Por: Jornal Sul Brasil | 25/08/2020

A energia elétrica percorre um longo caminho de torres e cabos de transmissão ao sair das usinas de geração até chegar ao seu destino. Durante a época da seca no Brasil (de maio a novembro), esses equipamentos ficam expostos ao risco trazido pelo aumento do número de queimadas irregulares e de focos de incêndio. De acordo com a Agência Nacional de Energia Elétrica (Aneel), tais ocorrências estão entre as principais causas de desligamentos na transmissão de energia no país, durante esses meses.

Em Santa Catarina o cenário não é diferente e, geralmente, a região mais atingida é o Planalto Serrano. “Além dos impactos ambientais conhecidos, as queimadas trazem transtornos para a população rural, em consequência da interrupção no fornecimento de energia elétrica. Os recursos que poderiam ser investidos para melhor atender as comunidades, também acabam sendo utilizados para substituir postes queimados. A questão da segurança é outro fator importante a ser considerado, pois cada poste derrubado provoca rompimento de condutores energizados e pode oferecer riscos às vidas humana e silvestre”, afirma o gerente do Núcleo Planalto da Celesc, Gladimir Jeremias.

Os desligamentos forçados causados por queimadas irregulares podem ser de curta duração, conhecidos como “piscas”, ou de longa duração. Entretanto, mesmo os desligamentos de poucos segundos prejudicam a linha de produção das indústrias, as escolas, os pacientes em hospitais e as pessoas que sobrevivem com o uso, em casa, de equipamentos elétricos em tempo integral (eletrodependentes). Além disso, a fumaça decorrente dos incêndios diminui a visibilidade da pista e pode trazer riscos à segurança de motoristas.
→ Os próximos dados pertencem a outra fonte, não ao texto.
High-throughput cluster 0
Organism: Saccharomyces cerevisiae S288C
Source: YHTP2008, clusters from affinity purification and mass spectrometry

Subunits:
- ARX1
- BFR1
- BRX1
- BUD20
- CIC1
- DBP10
- DBP2
- DBP7
- DBP9
- DCW1
- DED1
- DRS1
- EBP2
- ERB1
- FAR3
- FPR4
- FUN12
- HAS1
- IMD3
- IPI1
- IPI2
- IPI3
- ISA2
- KRE33
- KTR3
- LOC1
- MAK21
- MAK5
- MDN1
- MIS1
- MRT4
- NIP7
- NOC2
- NOC3
- NOG1
- NOG2
- NOP1
- NOP12
- NOP13
- NOP15
- NOP2
- NOP4
- NOP7
- NSA1
- NSA2
- NUG1
- PUF4
- PUF6
- PWP1
- RIB7
- RLP7
- RPF1
- RPF2
- RPL10
- RPL11A
- RPL11B
- RPL12A
- RPL12B
- RPL13A
- RPL13B
- RPL14A
- RPL14B
- RPL15A
- RPL16A
- RPL16B
- RPL17A
- RPL17B
- RPL18A
- RPL18B
- RPL19B
- RPL1A
- RPL1B
- RPL20A
- RPL20B
- RPL21A
- RPL24A
- RPL25
- RPL26A
- RPL26B
- RPL27A
- RPL27B
- RPL28
- RPL2B
- RPL3
- RPL30
- RPL31A
- RPL31B
- RPL32
- RPL33A
- RPL33B
- RPL35B
- RPL36A
- RPL37A
- RPL38
- RPL42B
- RPL4A
- RPL4B
- RPL5
- RPL6A
- RPL6B
- RPL7A
- RPL7B
- RPL8A
- RPL8B
- RPL9A
- RPL9B
- RPP0
- RPP1A
- RPP2A
- RPP2B
- RPS11A
- RPS11B
- RPS13
- RPS14A
- RPS14B
- RPS15
- RPS16A
- RPS16B
- RPS17B
- RPS18A
- RPS19B
- RPS1A
- RPS1B
- RPS2
- RPS20
- RPS22A
- RPS22B
- RPS23A
- RPS24A
- RPS24B
- RPS25A
- RPS26A
- RPS3
- RPS4A
- RPS4B
- RPS5
- RPS6A
- RPS6B
- RPS7A
- RPS7B
- RPS8A
- RPS8B
- RPS9B
- RRP1
- RRP12
- RRP5
- RRS1
- SBE2
- SBP1
- SDA1
- SIK1
- SNU13
- SPB1
- SPB4
- STM1
- TCM10
- TIF6
- UTP22
- YAR1
- YBR084CA
- YBR159W
- YCR072C
- YFR031CA
- YFR032CA
- YGR126W
- YGR272C
- YHR029C
- YJR094WA
- YLL023C
- YLL034C
- YLR287C
- YLR287CA
- YOR252W
- YPL009C
- YPL249CA
- YTM1

Related known complex: cytoplasmic ribosomal small subunit; cytoplasmic ribosomal large subunit
Automatic matches of the figure's words to Homo sapiens gene names (unchecked): WNT7B, WNT5A, WNT3, WNT8A, WNT3A, WNT4, WNT16, WNT2, WNT6, NCOA1, WNT2B, WNT11, WNT7A, WNT5B, WNT8B, WNT10B, WNT1, WNT9A, WNT10A, WNT9B

Caption: Polarization of the EMS cell and the T cell in C. elegans requires Wnt signals(A) Wnt and MES-1-dependent pathways play roles in polarization of cell fates (orange and white in EMS cell at left) and cytoskeletal polarity (astral microtubules in EMS cell at right) in EMS at the four cell stage (; ; ; ; ). MES-1: MES-1-dependent signaling pathway (blue), WNT: Wnt pathway (green). MES-1 is required in both the signaling cell and the responding cell for EMS spindle orientation (), although it is not known whether MES-1 proteins in each cell interact homophilically as drawn.(B) A Wnt signal (LIN-44, green shading and arrowhead) plays a role in polarization of the T cell (orange and white circle).
Paper: Wnt Signals Can Function as Positional Cues in Establishing Cell Polarity. Bob Goldstein, et al. Dev Cell. ;10(3):391-396. PMC2221774, F1
Pathway figure: Polarization of the EMS cell and the T cell
FOXA1: innate immunity interactions
Curated in InnateDB. Organism: Homo sapiens.

- FGFR2 interacts with FOXA1 (physical association; FGFR2 dna). chromatin immunoprecipitation assay, epithelial cell, medullary breast carcinoma cell, PMID 24290378
- FOXA1 interacts with KLK3 (physical association; KLK3 dna). chromatin immunoprecipitation assay, epithelial cell, prostate cancer cell line, PMID 25127374
- FOXA1 interacts with LRIG1 (physical association; LRIG1 dna). chromatin immunoprecipitation assay, epithelial cell, prostate cancer cell line, PMID 25127374
- FOXA1 interacts with MERTK (physical association; MERTK dna). chromatin immunoprecipitation assay, epithelial cell, prostate cancer cell line, PMID 25127374
- FOXA1 interacts with UPK2 (physical association; UPK2 dna). electrophoretic mobility supershift assay, urothelial cell, PMID 18688264
- GREB1 interacts with FOXA1 (physical association; GREB1 dna). chromatin immunoprecipitation assay, epithelial cell, medullary breast carcinoma cell, PMID 24290378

Para evitar esses danos, basta adotar medidas simples, como:

– Não fazer queimadas irregulares para limpar pastagem ou plantio agrícola;

– Apagar as pontas de cigarro antes de jogá-las em lixeiras. Não jogar cigarros ou fósforos à beira de estradas ou perto de campos e florestas;

– Manter terrenos limpos, fazer aceiros ao redor de casas, currais, celeiros e outras construções e mantê-los roçados;

– Não deixar restos de cortes de árvores, plantações ou pastagens acumuladas na beira da estrada para que não sejam incendiados;

– Não queimar o lixo doméstico;

– Não acender fogueiras perto da vegetação;

– Não soltar balões;

– No caso de sinal de fumaça ou foco de incêndio, avisar imediatamente os bombeiros pelo telefone 193.
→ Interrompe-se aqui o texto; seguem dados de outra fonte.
MIBiG BGC0002005: RaxX

Organism: Xanthomonas oryzae pv. oryzae (NCBI taxon 64187)
Biosynthetic class: ribosomal, RiPP
Locus: NZ_CP031462.1, positions 1285024-1291221
Annotation: completeness unknown, quality questionable.

Compounds
- RaxX

Genes, in cluster order
- raxX (BRN51_RS06460, WP_041182602.1; 60 aa, - strand): RaxX family RiPP
- raxST (BRN51_RS06465, WP_027703307.1; 267 aa, + strand): RiPP modification sulfotransferase RaxST
- BRN51_RS06470 (WP_229002700.1; 439 aa, + strand): HlyD family efflux transporter periplasmic adaptor subunit. predicted role: transport
- raxB (BRN51_RS06475, WP_012444311.1; 719 aa, + strand): peptidase domain-containing ABC transporter RaxB. predicted role: transport; domains Peptidase_C39
- BRN51_RS06480 (176 aa, + strand): MFS transporter

References: PMID 30948631
Protein in Staphylococcus aureus CM05: cfr (E1VCY5) (gene cfr, while cfr is typically plasmid borne, in CM05 it is located on the chromosome and is coexpressed with ermB as part of the mlr operon) [Locke 2012]

References:
[Giessing 2009] Giessing, A.M.; Jensen, S.S.; Rasmussen, A.; Hansen, L.H.; Gondela, A.; Long, K.; Vester, B.; Kirpekar, F. Identification of 8-methyladenosine as the modification catalyzed by the radical SAM methyltransferase Cfr that confers antibiotic resistance in bacteria (2009), RNA, 15, 327-336.
[LaMarre 2011] LaMarre, J.M.; Locke, J.B.; Shaw, K.J.; Mankin, A.S. Low fitness cost of the multidrug resistance gene cfr (2011), Antimicrob. Agents Chemother., 55, 3714-3719.
[Locke 2012] Locke, J.B.; Rahawi, S.; Lamarre, J.; Mankin, A.S.; Shaw, K.J. Genetic environment and stability of cfr in methicillin-resistant Staphylococcus aureus CM05 (2012), Antimicrob. Agents Chemother., 56, 332-340.
[Hansen 2012] Hansen, L.H.; Planellas, M.H.; Long, K.S.; Vester, B. The order Bacillales hosts functional homologs of the worrisome cfr antibiotic resistance gene (2012), Antimicrob. Agents Chemother., 56, 3563-3567.
[Booth 2010] Booth, M.P.; Challand, M.R.; Emery, D.C.; Roach, P.L.; Spencer, J. High-level expression and reconstitution of active Cfr, a radical-SAM rRNA methyltransferase that confers resistance to ribosome-acting antibiotics (2010), Protein Expr. Purif., 74, 204-210.
[Atkinson 2013] Atkinson, G.C.; Hansen, L.H.; Tenson, T.; Rasmussen, A.; Kirpekar, F.; Vester, B. Distinction between the Cfr methyltransferase conferring antibiotic resistance and the housekeeping RlmN methyltransferase (2013), Antimicrob. Agents Chemother., 57, 4019-4026.
[Challand 2013] Challand, M.R.; Salvadori, E.; Driesener, R.C.; Kay, C.W.; Roach, P.L.; Spencer, J. Cysteine methylation controls radical generation in the Cfr radical AdoMet rRNA methyltransferase (2013), PLoS ONE, 8, e67979.
[Pakula 2017] Pakula, K.K.; Hansen, L.H.; Vester, B. Combined effect of the Cfr methyltransferase and ribosomal protein L3 mutations on resistance to ribosome-targeting antibiotics (2017), Antimicrob. Agents Chemother., 61, e00862-17 .
[Stojkovic 2019] Stojkovic, V.; Ulate, M.F.; Hidalgo-Villeda, F.; Aguilar, E.; Monge-Cascante, C.; Pizarro-Guajardo, M.; Tsai, K.; Tzoc, E.; Camorlinga, M.; Paredes-Sabja, D.; Quesada-Gomez, C.; Fujimori, D.G.; Rodriguez, C. cfr(B), cfr(C), and a new cfr-like gene, cfr(E), in Clostridium difficile strains recovered across Latin America (2019), Antimicrob. Agents Chemother., 64, e01074-19 .
[Candela 2017] Candela, T.; Marvaud, J.; Nguyen, T.; Lambert, T. A cfr-like gene cfr(C) conferring linezolid resistance is common in Clostridium difficile (2017), Int. J. Antimicrob. Agents, 50, 496-500 .
[Fitzsimmons 2016] Fitzsimmons, C.M.; Fujimori, D.G. Determinants of tRNA recognition by the radical SAM enzyme RlmN (2016), PLoS ONE, 11, e0167298 .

Para mais informações acesse http://www.aneel.gov.br/campanha-queimadas e http://www.aneel.gov.br/campanha-incendios

Alternativas às queimadas irregulares no campo

Segundo a Empresa Brasileira de Pesquisa Agropecuária (Embrapa), a longo prazo o efeito de atear fogo na pastagem cultivada é desastroso, tanto para a pastagem (já que o fogo mata os microorganismos do solo), quanto para o bolso do pecuarista. Uma alternativa financeiramente mais interessante ao produtor seria transformar o capim seco em feno ou silagem para alimentar o rebanho ou, caso não seja possível, optar pela suplementação com ureia.
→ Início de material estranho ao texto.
KDM4A (Homo sapiens): relations recorded in Comparative Toxicogenomics Database
This database curates links between chemicals and genes. Its gene-to-gene pairs are inferred by rule, often only because both genes are linked to the same chemical, so the cited papers may not show a direct effect.

KDM4A has its state changed by AQP7 [PMID 11972053, 32406909]; AQP9 [PMID 11972053, 19341753, 32406909]; AS3MT [PMID 28537708, 32406909]; CTSL [PMID 23968587, 32406909]; GSTO1 [PMID 16930657, 32406909]; PNP [PMID 12928150, 19248796, 32406909]; SLCO1B1 [PMID 16479312, 32406909].
KDM4A is affected by 17beta-estradiol [PMID 31614463]; 2,3,7,8-tetrachlorodibenzodioxine [PMID 21570461, 22574217]; CGP 52608 [PMID 28238834]; FR900359 [PMID 37730182]; acrylamide [PMID 32763439]; aflatoxin B1 [PMID 27153756, 30157460]; arsenite(3-) [PMID 32406909]; benzo[a]pyrene [PMID 27901495, 30157460]; benzo[e]pyrene [PMID 30157460]; berberine [PMID 27311644]; caffeine [PMID 35688186]; cobalt dichloride [PMID 19320972, 19376846]; copper(II) sulfate [PMID 19549813]; crocidolite asbestos [PMID 29523930]; desferrioxamine B [PMID 23483119]; doxorubicin [PMID 29803840]; leflunomide [PMID 28988120]; methapyrilene [PMID 30157460]; nitric oxide [PMID 23546878]; progesterone [PMID 18037150]; rotenone [PMID 29955902]; sodium arsenite [PMID 30557709, 32844245]; sunitinib [PMID 31533062]; trichostatin A [PMID 15927959]; urethane [PMID 28818685].
KDM4A is affected by valproic acid [PMID 25979313, 29154799]; vorinostat [PMID 27188386].
KDM4A is in a complex with G3BP1; RORA.
Pathway figure: PD-related proteins and chaperones involved in proteostasis: Other well-characterized PD-related proteins, their cellular localization and functional pathways involved are depicted in this figure
Paper: Chaperones and Proteostasis: Role in Parkinson’s Disease. Neha Joshi, et al. Diseases. 2020 Jun;8(2):24. PMC7349525, F3
Possible Homo sapiens genes, matched automatically to the figure's text: BAG5, BAG1, CDC37, BAG2, HSPA9, PINK1, VPS35, LRRK2, ATP13A2, DNAJC6

Caption: PD-related proteins and chaperones involved in proteostasis: Other well-characterized PD-related proteins, their cellular localization and functional pathways involved are depicted in this figure. These include leucine-rich repeat kinase 2 (LRRK2; PARK8), PTEN-induced putative kinase 1 (PINK1; PARK6), Parkin (PARK2), DJ-1 (PARK7), glucocerebrosidase (GBA), Vps35, UCH-L1 and ATP13A2. A role for LRRK2 in vesicular trafficking, mitochondrial dynamics and lysosome-autophagy pathways has been reported []. Mutations in LRRK2 associated with PD and perturb functions related to above cellular pathways are identified. PINK1/Parkin-mediated mitophagy has been extensively characterized, and mutations in these proteins are associated with PD. Parkin also induces protein degradation via UPS []. DJ-1 regulates mitochondrial function during oxidative stress and is also reported to localize to the nucleus [,]. Vps35 is a component of the retromer complex and has a role in endosomal trafficking and autophagy-mediated degradation []. GBA is an active lysosomal enzyme involved in the degradation of complex molecules and mutations in GBA are likely to accumulate toxic α-synuclein aggregates []. Another important protein is associated with lysosomal dysfunction, and therefore, cell viability is ATP13A2. Mutations in this protein are identified in PD patients []. Ubiquitin C-terminal Hydrolase L1 (UCH-L1) is involved in the UPS pathway of proteostasis, and mutations in this protein leading to PD pathogenesis have been identified []. Several DNAJ proteins that belong to the Hsp40 family are studied for their role in PD. Mutations in one of these chaperones, DNAJC6, resulted in the onset of juvenile PD []. Most of these proteins interact with chaperones to maintain their cellular homeostasis and.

Outras opções apontadas pelo órgão para evitar as queimadas são: diversificação das espécies de forrageiras, divisão de invernadas, consorciação com leguminosas, banco de proteínas, adubação de formação e manutenção, fazer aceiros e, no que diz respeito ao rebanho, equilibrar a taxa de lotação e fazer rotação de pastagem com intervalo de, pelo menos, 30 dias para eliminar os parasitas.